[cfe-dev] Bug: Unexpected dereference claim on --analyze

Ted Kremenek kremenek at apple.com
Mon Dec 5 18:19:10 PST 2011


On Dec 5, 2011, at 4:43 PM, Jeffrey Yasskin wrote:

> Klocwork has a similar heuristic, and it proved obnoxious in practice.
> ~75%-90% of the time, the real problem in the code was that someone
> was checking against 0, but the pointer was actually guaranteed not to
> be 0, so the check was redundant.
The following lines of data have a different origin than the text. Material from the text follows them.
Set: Echovirus E26 2C
Species: Homo sapiens
Database: Enrichr library Virus-Host PPI P-HIPSTer 2020
Set type: human proteins that interact, or are predicted to interact, with a virus or viral protein
Resource: http://phipster.org/

Genes (32):
- ATAD3A (ATPase family AAA domain containing 3A)
- ATM (ATM serine/threonine kinase)
- ATP5F1A (ATP synthase F1 subunit alpha)
- BCS1L (BCS1 ubiquinol-cytochrome c reductase complex chaperone)
- BRCA1 (BRCA1 DNA repair associated)
- CD55 (CD55 molecule (Cromer blood group))
- CXADR (CXADR cell adhesion molecule)
- ELAVL1 (ELAV like RNA binding protein 1)
- FN1 (fibronectin 1)
- GRB2 (growth factor receptor bound protein 2)
- MCM7 (minichromosome maintenance complex component 7)
- PAICS (phosphoribosylaminoimidazole carboxylase and phosphoribosylaminoimidazolesuccinocarboxamide synthase)
- PSMC1 (proteasome 26S subunit, ATPase 1)
- PSMC4 (proteasome 26S subunit, ATPase 4)
- RAD23B (RAD23 nucleotide excision repair protein B)
- RUVBL1 (RuvB like AAA ATPase 1)
- SFN (stratifin)
- SRC (SRC proto-oncogene, non-receptor tyrosine kinase)
- STAT1 (signal transducer and activator of transcription 1)
- STAT3 (signal transducer and activator of transcription 3)
- TAP2 (transporter 2, ATP binding cassette subfamily B member)
- TERF1 (telomeric repeat binding factor 1)
- TERF2 (telomeric repeat binding factor 2)
- TK1 (thymidine kinase 1)
- UBC (ubiquitin C)
- VCP (valosin containing protein)
- YWHAB (tyrosine 3-monooxygenase/tryptophan 5-monooxygenase activation protein beta)
- YWHAE (tyrosine 3-monooxygenase/tryptophan 5-monooxygenase activation protein epsilon)
- YWHAG (tyrosine 3-monooxygenase/tryptophan 5-monooxygenase activation protein gamma)
- YWHAH (tyrosine 3-monooxygenase/tryptophan 5-monooxygenase activation protein eta)
- YWHAQ (tyrosine 3-monooxygenase/tryptophan 5-monooxygenase activation protein theta)
- YWHAZ (tyrosine 3-monooxygenase/tryptophan 5-monooxygenase activation protein zeta)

Unless the analyzer has other
> evidence that the pointer may actually be 0, it should treat
> "dereference null" and "redundant check" as similar likelihood and
> include both in the warning, or omit the warning.


Hi Jeffrey,

Excellent points.  I think the heuristic is still valuable, however.  Either the pointer could be null, and thus result in a null dereference, or the logic is redundant, and thus the invariants of the code aren't well documented or well understood.  I agree that the latter is less severe than the other.  In such cases, I'd argue that the runtime check should be an assert() or the code should use __attribute__((nonnull)) to document the assumptions in the code.  The analyzer cues off of either of these, and so do other programmers.

Do you think it would be reasonable to still emit a warning here, but categorize it differently in the places where we are less certain that the issue is a null dereference?